We see Frobisher and Sixsmith together. Frobisher's letters to Sixsmith in the book, including lines like "that is why I love you" and "we both know in our hearts who is the sole love of my short, bright life" make their romance clear enough, but in the scene where Frobisher jumps out the hotel window to avoid paying his bill, he is in bed with Sixsmith-- a touching image that immediately evokes the depth of their relationship. In a wordless sequence of escape Frobisher says goodbye and borrows Sixsmith's waistcoat, gestures of love that strengthen the affection in the letters to come.
Eva is cut out entirely. It was surprising to re-read the book after seeing the movie and remembering what a huge role Ayrs's daughter Eva plays, as Frobisher is sleeping with both her and her mother Jocasta, and becomes infatuated with Eva to the point of self-ruin. But, as mentioned above, the Cloud Atlas movie is more focused on pure, eternal love, so there is more emphasis on Frobisher and Sixsmith's relationship, without the Eva infatuation to cloud things. It's one of the biggest changes in all the stories, but undoubtedly for the better.
Frobisher falls a bit for Ayrs… and also shoots him. The beats of the relationship between composer and assistant are roughly the same, but at a moment of connection Frobisher falsely senses a romantic spark between them-- a parallel of his Eva infatuation from the book, and a fascinating wrinkle to what's already a fascinating relationship. It gets even more complicated when Frobisher swipes Ayrs's gun and then accidentally shoots him. He doesn't kill him, but that causes the manhunt that eventually leads to his suicide.
Half-Lives: The First Luisa Rey Mystery
Javier Gomez is the author of her story. Yes, technically this detail emerges only in the Cavendish story, but because the stories are all intercut we learn this early-- and the fact that "Half Lives" is a manuscript, but one writen by a real character in Luisa's life, allows the story to be real instead of invented fiction. The movie Cloud Atlas eliminates most of the moments where characters doubt the authenticity of their stories-- like the reveal at the end of Sonmi-451's orison-- and the switch to Javier Gomez as author makes the story real, while also making his presence in the movie pretty touching.
A lot of the characters at Swannekke are cut. This is to be expected when you're truncating a story, especially one as twisty as Luisa Rey's mystery story. Fay Li is gone, as are any villainous henchmen aside from Bill Smoke-- which significantly alters the moment in the Mexican sweatshop where the woman strikes back with a wrench.
Luisa's mom is out too. Her dad remains an important figure, both as inspiration to Luisa and her link to Joe Napier. But the high-society mom is gone, as are all but the barest details about Luisa's life.

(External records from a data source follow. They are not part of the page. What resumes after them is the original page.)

Paper: PMC12191643
Gene lists read by software from the paper's tables and supplementary files (Rummagene). Names were converted to human gene symbols, whatever the organism studied; row order is not kept.

Column: cimb-47-00435.nxml-Table_1-Gene
Genes (12): SIKE1 TLR5 TLR8 TLR1 TLR4 TLR2 CD14 IRAK4 FPR2 IRAK3 TAB2 FPR1

Column: cimb-47-00435.nxml-Table_2-Gene
Genes (10): HLA-DOB HLA-DPA1 PRRC2C HLA-DQB1 TAPBP HLA-DQA1 HLA-DRA HLA-DPB1 MR1 HLA-DRB1

Column: cimb-47-00435.nxml-Table_3-Gene
Genes (31): JUNB STAT5B PIK3CG SOCS3 FYN PIK3R1 RORA CEBPD CEBPB ARNT PIK3CB FOSL2 SMAD4 CEBPG STAT3 PIK3IP1 REL JAK2 PAX5 CEBPA BCL6 MAF MAFB LYN STAT1 HIF1A GATA3 NFKBIA NFIL3 PTEN SMAD2

Column: cimb-47-00435.nxml-Table_4-Gene
Genes (10): IL32 TGFB1 IL15 CD36 IL6ST THBS1 TGFA IL1RN IL1A ISG20L2

Column: cimb-47-00435.nxml-Table_5-Gene
Genes (18): IL2RB IFNGR1 IL1RAP IFNAR1 CSF2RA IFNAR2 IL1R2 TGFBR3 IL18R1 CSF2RB IL6R IL7R IL18RAP IFNGR2 IL1R1 IL27RA IL17RA IL4R

Column: cimb-47-00435.nxml-Table_6-Gene
Genes (9): TFRC CLEC5A APP CLEC1B CPD PTX3 APLP2 NCF4 DEFA4

Column: cimb-47-00435.nxml-Table_7-Gene
Genes (11): C1QA C1RL CR1 CD59 CD46 CD55 ITGAX C3AR1 C1QB ITGAM C5AR1

Column: cimb-47-00435.nxml-Table_8-Gene
Genes (8): MMP8 MMP9 MMP25 SERPINB2 SERPINA1 ELANE TIMP2 SERPINB1

Column: cimb-47-00435.nxml-Table_9-Gene
Genes (12): ITGB3 PROS1 F8 F2RL1 MCFD2 TFPI F5 ITGA2B THBD F13A1 PDGFC PLAUR

Column: cimb-47-00435.nxml-Table_10-Gene
Genes (15): PDK3 HK3 ENO1 PKM LDHA PFKFB2 PYGL PGK1 GAPDH PDP1 HK2 BPGM GPI LDHB PFKFB3

Column: cimb-47-00435.nxml-Table_11-Gene
Genes (12): TCIRG1 CA2 ATP6AP2 ATP6V0E1 ATP6V0B ATP11A ATP6V0E2 CA4 ATP6V1C1 ATP11B ATP6V1A ATP6V1D

Column: cimb-47-00435.nxml-Table_12-Gene
Genes (26): GZMM CD2 TRD IKZF1 TARP GZMH PRF1 ZAP70 TCF7L2 GZMB NCOR2 NFAT5 TCF7 GZMA GNLY CD3G NFATC3 TBX21 LY9 LCK GZMK CD3D CD8A NFATC2IP ID2 CD3E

The finale on the sailboat is gone. To condense the action, Luisa and Joe Napier wind up facing off against Bill Smoke on the streets of San Francisco, and the various twists are cut down significantly. Luisa's story is probably the one that would make the most fun standalone story, so it's a little sad to see so much of this go.

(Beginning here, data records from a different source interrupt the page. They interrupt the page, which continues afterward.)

Column: 41467_2024_48953_MOESM6_ESM.xlsx-Table_S3-4-Unnamed_238
Genes (9): ANGPT2, ARRB1, HTR1E, IL3RA, OR6A2, PPP2R5C, RASA1, TNFRSF21, ZNF543

Column: 41467_2024_48953_MOESM6_ESM.xlsx-Table_S3-4-Unnamed_239
Genes (9): AXIN1, CDK2, GH2, HTR1B, ITGA5, OR7C2, PSD2, RASA2, ZNF785

Column: 41467_2024_48953_MOESM6_ESM.xlsx-Table_S3-4-Unnamed_240
Genes (9): BCL2, IL7, LAMB4, NF1, OPRM1, OR9G4, PPP2R5B, PSD4, ZIM3

Column: 41467_2024_48953_MOESM6_ESM.xlsx-Table_S3-4-Unnamed_241
Genes (9): BMP3, HLA-DOA, ITGA6, LAMB2, LAMB3, OR2A14, SOS2, SSTR1, VPS36

Column: 41467_2024_48953_MOESM6_ESM.xlsx-Table_S3-4-Unnamed_242
Genes (9): BMP2, ITGA4, OR7C1, PPP2R5E, SOS1, SOS2, SSTR2, VPS35, ZNF300

Column: 41467_2024_48953_MOESM6_ESM.xlsx-Table_S3-4-Unnamed_243
Genes (10): ANGPT1, CYTH2, HTR1A, IL6, NFE2L2, OR9G1, PIK3R2, PPP2R5D, RASGRF1, ZNF420

Column: 41467_2024_48953_MOESM6_ESM.xlsx-Table_S3-4-Unnamed_244
Genes (9): ALK, BDNF, CYTH1, IL9, LAMB1, OR52J3, SSTR3, TRADD, ZNF783

Column: 41467_2024_48953_MOESM6_ESM.xlsx-Table_S3-4-Unnamed_245
Genes (8): IL3RA, ITGA3, PDE1C, RASGRF2, SOS1, SSTR4, TNFRSF1A, ZNF662

Column: 41467_2024_48953_MOESM6_ESM.xlsx-Table_S3-4-Unnamed_246
Genes (8): DUSP16, IFNA13, IFNG, ITGA2, KNG1, PDE1B, PPP2R5A, PYY

Column: 41467_2024_48953_MOESM6_ESM.xlsx-Table_S3-4-Unnamed_247
Genes (8): DVL1, EIF2B5, HSPB1, IL9R, PDE1A, PPP2R5C, SSTR5, WNT16

Column: 41467_2024_48953_MOESM6_ESM.xlsx-Table_S3-4-Unnamed_248
Genes (8): DVL2, GH1, IRF1, OR10R2, PPP2R5B, STK3, XCL2, ZNF540

Column: 41467_2024_48953_MOESM6_ESM.xlsx-Table_S3-4-Unnamed_249
Genes (7): DVL3, IFNK, KISS1, LAMB2, RBL1, STK4, ZNF782

Column: 41467_2024_48953_MOESM6_ESM.xlsx-Table_S3-4-Unnamed_250
Genes (8): DUSP10, GH2, IFNA14, OR10S1, PPP2R5E, RALGDS, RBL2, TNFRSF25

Column: 41467_2024_48953_MOESM6_ESM.xlsx-Table_S3-4-Unnamed_251
Genes (8): ADORA2B, BMPR1A, CDK6, EIF2B4, ERBB4, PDE2A, PLEKHG5, PPP2R5D

Column: 41467_2024_48953_MOESM6_ESM.xlsx-Table_S3-4-Unnamed_252
Genes (9): ADORA2A, BMPR1B, EIF2B3, ERBB2, LAMB1, MKNK1, NTRK1, OR2Y1, PIK3CB

Column: 41467_2024_48953_MOESM6_ESM.xlsx-Table_S3-4-Unnamed_253
Genes (9): CHUK, EDA, ERBB3, G6PC2, IFNA16, MKNK2, OR8D4, PIK3CA, UCN

Column: 41467_2024_48953_MOESM6_ESM.xlsx-Table_S3-4-Unnamed_254
Genes (9): ARNT, CASP3, CDK4, CXCL8, ERBB2, IFNA17, LTB4R, OR8D2, PPP2R5A

Column: 41467_2024_48953_MOESM6_ESM.xlsx-Table_S3-4-Unnamed_255
Genes (8): BMPR2, IL3, IRAK1, IRF3, MTOR, NPY4R, OR8D1, ZFP69B

Column: 41467_2024_48953_MOESM6_ESM.xlsx-Table_S3-4-Unnamed_256
Genes (8): CDC42, CXCL9, ERBB3, GH1, GLP1R, ITGA9, OR4D2, TRAF3

Column: 41467_2024_48953_MOESM6_ESM.xlsx-Table_S3-4-Unnamed_257
Genes (9): CASP3, CCL3L1, CDK2, IL2, OR4D1, RAD51, TRAF2, TRH, WNT3

Column: 41467_2024_48953_MOESM6_ESM.xlsx-Table_S3-4-Unnamed_258
Genes (9): BMP10, HTR2C, IL2RA, IL4, ITGA8, MCL1, NFKB1, NTRK2, OR5F1

Column: 41467_2024_48953_MOESM6_ESM.xlsx-Table_S3-4-Unnamed_259
Genes (8): CCL3L3, GH2, GNG13, HTR2A, IL2RB, IRF9, MYD88, NTRK1

Column: 41467_2024_48953_MOESM6_ESM.xlsx-Table_S3-4-Unnamed_260
Genes (8): CHUK, CXCL2, HTR2B, IL7, ITGA7, MET, OR10Z1, TRAF5

Column: 41467_2024_48953_MOESM6_ESM.xlsx-Table_S3-4-Unnamed_261
Genes (8): CRK, CXCL1, G6PC3, ITGA6, NGF, OR52R1, OXT, RHEB

Column: 41467_2024_48953_MOESM6_ESM.xlsx-Table_S3-4-Unnamed_262
Genes (8): ADRA1D, CDC42, CEBPA, CXCL3, IL6, OR4A15, SOS2, ZNF419

Column: 41467_2024_48953_MOESM6_ESM.xlsx-Table_S3-4-Unnamed_263
Genes (8): BMP15, ITGB1, OPRL1, OR4C6, PPM1A, RBL2, SOS1, TRAF6

Column: 41467_2024_48953_MOESM6_ESM.xlsx-Table_S3-4-Unnamed_264
Genes (8): ADRA1B, CDK6, CXCL6, GSK3B, HDAC1, OR4C5, PPM1B, ZNF418

Column: 41467_2024_48953_MOESM6_ESM.xlsx-Table_S3-4-Unnamed_265
Genes (8): ADRA1A, BCL2L1, CXCL5, DDIT3, FLT3, OR3A3, PIK3CB, TRADD

Column: 41467_2024_48953_MOESM6_ESM.xlsx-Table_S3-4-Unnamed_266
Genes (8): GHR, HSP90AB1, KNG1, LAMC1, MET, OR4A16, PIK3CA, ZNF417

Column: 41467_2024_48953_MOESM6_ESM.xlsx-Table_S3-4-Unnamed_267
Genes (8): CDK4, CRK, GHR, HDAC2, OR4C3, THPO, UBR4, ZNF416

Column: 41467_2024_48953_MOESM6_ESM.xlsx-Table_S3-4-Unnamed_268
Genes (9): FLT4, IL3RA, KRAS, LAMC3, MTOR, OR3A2, P2RY8, TNFRSF17, ZNF658

Column: 41467_2024_48953_MOESM6_ESM.xlsx-Table_S3-4-Unnamed_269
Genes (8): FLT1, HRH2, ITGA9, OR14A2, PIK3R3, PTEN, TNFRSF18, ZNF778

The Ghastly Ordeal of Timothy Cavendish
There is no Mrs. Latham. Timothy Cavendish's trusty secretary who helps him sort out the disaster his life becomes? Gone. The guy needs to be on his own against the world anyway.
He had an implied affair with his brother's wife, Georgette. In the book Georgette is a kind of half-insane lunatic, but int he movie we see her only briefly-- played, amusingly, by Ben Whishaw-- and it's implied that Denny resents his brother for sleeping with Georgette years earlier.
Timothy doesn't have a stroke. Honestly, this section is the truest to the book of any of them, since Timothy's story is rather compact anyway. And the fact that he has a stroke seems to largely be a convenient spot to break the story in half. You don't miss it at all in the movie version.
He reunites with his long-lost love. Timothy's story ends similarly to how it does in the book, as he writes his memoir a safe distance away from Aurora House, but there's a major change in that he's reunited with his old flame Ursula. Love conquers all in the movie version.
An Orison of Sonmi-451
The entire story set at the college is gone. OK, I lied about Luisa earlier-- clearly Sonmi-451's story would make the best standalone movie, and the richness of the detail in the book would easily make that happen. To condense her story and focus it on the romance with Hae-Joo, they have him rescue her from Papa Song and puts the two of them on the run immediately. No Boom-Sook shooting crossbows, no hours holed up learning everything… they cut right to the chase, literally.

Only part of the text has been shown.